Thursday, August 28, 2014
Behind The Scoreboard
Talking about top 10 coaches
A little while back we came out with the pre-season collegiate rankings of the most prominent teams in the Division I level of the NCAA. While it is true that quarterbacks are generally the first “heroes” recognized in the very successful seasons of the stalwarts, there is always a puppet master of sorts who pulls the strings of the puppets.
We all know how competitive the pro leagues are when it comes to finding and hiring that “right string puller,” all important to a properly conducted season. “Properly conducted” means a program which wins a prestigious bowl game or a national title.
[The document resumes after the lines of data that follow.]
PMC8725436-12864 2021 8226 MOESM4 ESM.xlsx-Sheet0-Table S2 Target Molecules Of XBP1 And Their Directional Changes In The RNAseq Dataset From Fasted Vs 12Hrpf XBP1
Homo sapiens, Enrichr library Rummagene transcription factors

Study: PMC8725436
Set type: gene sets mined from supplementary tables of open-access papers
Resource: https://rummagene.com/

Genes (98):
- DNAJB9 (DnaJ heat shock protein family (Hsp40) member B9)
- SCD (stearoyl-CoA desaturase)
- SEC23B (SEC23 homolog B, COPII component)
- TOP1 (DNA topoisomerase I)
- GORASP2 (golgi reassembly stacking protein 2)
- SEC22B (SEC22 homolog B, vesicle trafficking protein)
- PIGA (phosphatidylinositol glycan anchor biosynthesis class A)
- HSP90B1 (heat shock protein 90 beta family member 1)
- ARCN1 (archain 1 coat protein complex I subunit delta)
- COPB1 (coat protein complex I subunit beta 1)
- GOLGA3 (golgin A3)
- SRP68 (signal recognition particle 68)
- SEC24D (SEC24 homolog D, COPII component)
- BLZF1 (basic leucine zipper nuclear factor 1)
- DNAJC3 (DnaJ heat shock protein family (Hsp40) member C3)
- TXN (thioredoxin)
- RCN3 (reticulocalbin 3)
- COPB2 (coat protein complex I subunit beta 2)
- DNAJB11 (DnaJ heat shock protein family (Hsp40) member B11)
- FKBP10 (FKBP prolyl isomerase 10)
- GOPC (golgi associated PDZ and coiled-coil motif containing)
- HSP90B2P (heat shock protein 90 beta family member 2, pseudogene)
- COPZ1 (coat protein complex I subunit zeta 1)
- DERL1 (derlin 1)
- ACACB (acetyl-CoA carboxylase beta)
- SEC63 (SEC63 protein translocation regulator)
- TFDP3 (transcription factor Dp family member 3)
- CREB3 (cAMP responsive element binding protein 3)
- SERPINA1 (serpin family A member 1)
- S1PR1 (sphingosine-1-phosphate receptor 1)
- FAS (Fas cell surface death receptor)
- XBP1 (X-box binding protein 1)
- PDIA3 (protein disulfide isomerase family A member 3)
- CRK (CRK proto-oncogene, adaptor protein)
- HSPA13 (heat shock protein family A (Hsp70) member 13)
- SRPRB (SRP receptor subunit beta)
- GOLPH3 (golgi phosphoprotein 3)
- ERLEC1 (endoplasmic reticulum lectin 1)
- ATF4 (activating transcription factor 4)
- EDEM2 (ER degradation enhancing alpha-mannosidase like protein 2)
- MOGS (mannosyl-oligosaccharide glucosidase)
- MGAT2 (alpha-1,6-mannosyl-glycoprotein 2-beta-N-acetylglucosaminyltransferase)
- PDIA6 (protein disulfide isomerase family A member 6)
- SELENOM (selenoprotein M)
- DAD1 (defender against cell death 1)
- APOA1 (apolipoprotein A1)
- SRP9 (signal recognition particle 9)
- HYOU1 (hypoxia up-regulated 1)
- ALG2 (ALG2 alpha-1,3/1,6-mannosyltransferase)
- SERP1 (stress associated endoplasmic reticulum protein 1)
- PHLDA2 (pleckstrin homology like domain family A member 2)
- RAB3A (RAB3A, member RAS oncogene family)
- SYVN1 (synoviolin 1)
- SREBF1 (sterol regulatory element binding transcription factor 1)
- APP (amyloid beta precursor protein)
- SPCS2 (signal peptidase complex subunit 2)
- PDIA4 (protein disulfide isomerase family A member 4)
- YIPF5 (Yip1 domain family member 5)
- SOD1 (superoxide dismutase 1)
- ERP44 (endoplasmic reticulum protein 44)
- BET1L (Bet1 golgi vesicular membrane trafficking protein like)
- GOSR2 (golgi SNAP receptor complex member 2)
- COPE (coat protein complex I subunit epsilon)
- ID1 (inhibitor of DNA binding 1)
- DDOST (dolichyl-diphosphooligosaccharide--protein glycosyltransferase non-catalytic subunit)
- ATF6 (activating transcription factor 6)
- NUCB2 (nucleobindin 2)
- XRCC6 (X-ray repair cross complementing 6)
- SEC23A (SEC23 homolog A, COPII component)
- DDIT3 (DNA damage inducible transcript 3)
- ATG5 (autophagy related 5)
- HSPA5 (heat shock protein family A (Hsp70) member 5)
- HM13 (histocompatibility minor 13)
- LMAN1 (lectin, mannose binding 1)
- PPIB (peptidylprolyl isomerase B)
- ERO1B (endoplasmic reticulum oxidoreductase 1 beta)
- BET1 (Bet1 golgi vesicular membrane trafficking protein)
- BFAR (bifunctional apoptosis regulator)
- APBB2 (amyloid beta precursor protein binding family B member 2)
- FKBP1B (FKBP prolyl isomerase 1B)
- SRPRA (SRP receptor subunit alpha)
- COPG1 (coat protein complex I subunit gamma 1)
- BECN1 (beclin 1)
- NR1H3 (nuclear receptor subfamily 1 group H member 3)
- TFDP1 (transcription factor Dp-1)
- DNAJC10 (DnaJ heat shock protein family (Hsp40) member C10)
- TXNDC5 (thioredoxin domain containing 5)
- ATP2A2 (ATPase sarcoplasmic/endoplasmic reticulum Ca2+ transporting 2)
- USO1 (USO1 vesicle transport factor)
- SRP54 (signal recognition particle 54)
- COG6 (component of oligomeric golgi complex 6)
- SDF2L1 (stromal cell derived factor 2 like 1)
- HERPUD1 (homocysteine inducible ER protein with ubiquitin like domain 1)
- CALR (calreticulin)
- ARFGAP3 (ARF GTPase activating protein 3)
- EIF2AK3 (eukaryotic translation initiation factor 2 alpha kinase 3)
- DNAJC1 (DnaJ heat shock protein family (Hsp40) member C1)
- KLF4 (KLF transcription factor 4)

Someone got the idea of ranking 128 head coaches in all of the super conferences in Division I. Arguably, these are the ACC, SEC, Pac 12, Big Ten and Big 12. If one looks closely at the stats, one will find that the most successful coaches are first and foremost relationship builders. This trait leads all other organizing challenges, including offense and defense schemes. A coach has to install an across-the-team relationship in which everything meshes. This has to be done with a gentle, but firm, persona. Being a real football buff, I could relish in apprising you of all the most salient attributes of the entire 128. But that would be just too many stats to ask you to digest. So, I have chosen 10 to talk to you about.
Number 10 is a relative newcomer to “big name” coaching (two years). Gus Malzahn made a name for himself at the helm of the Auburn Tigers. He went 12-2 in his maiden year and contested Florida State for the national (and last BCS) title last season. He has been a head coach at only one other place, Arkansas State in 2012. He replaced head coach Gene Chizik at the end of 2012. He had been the Auburn offensive coordinator under Chizik when the Tigers won the title in 2010.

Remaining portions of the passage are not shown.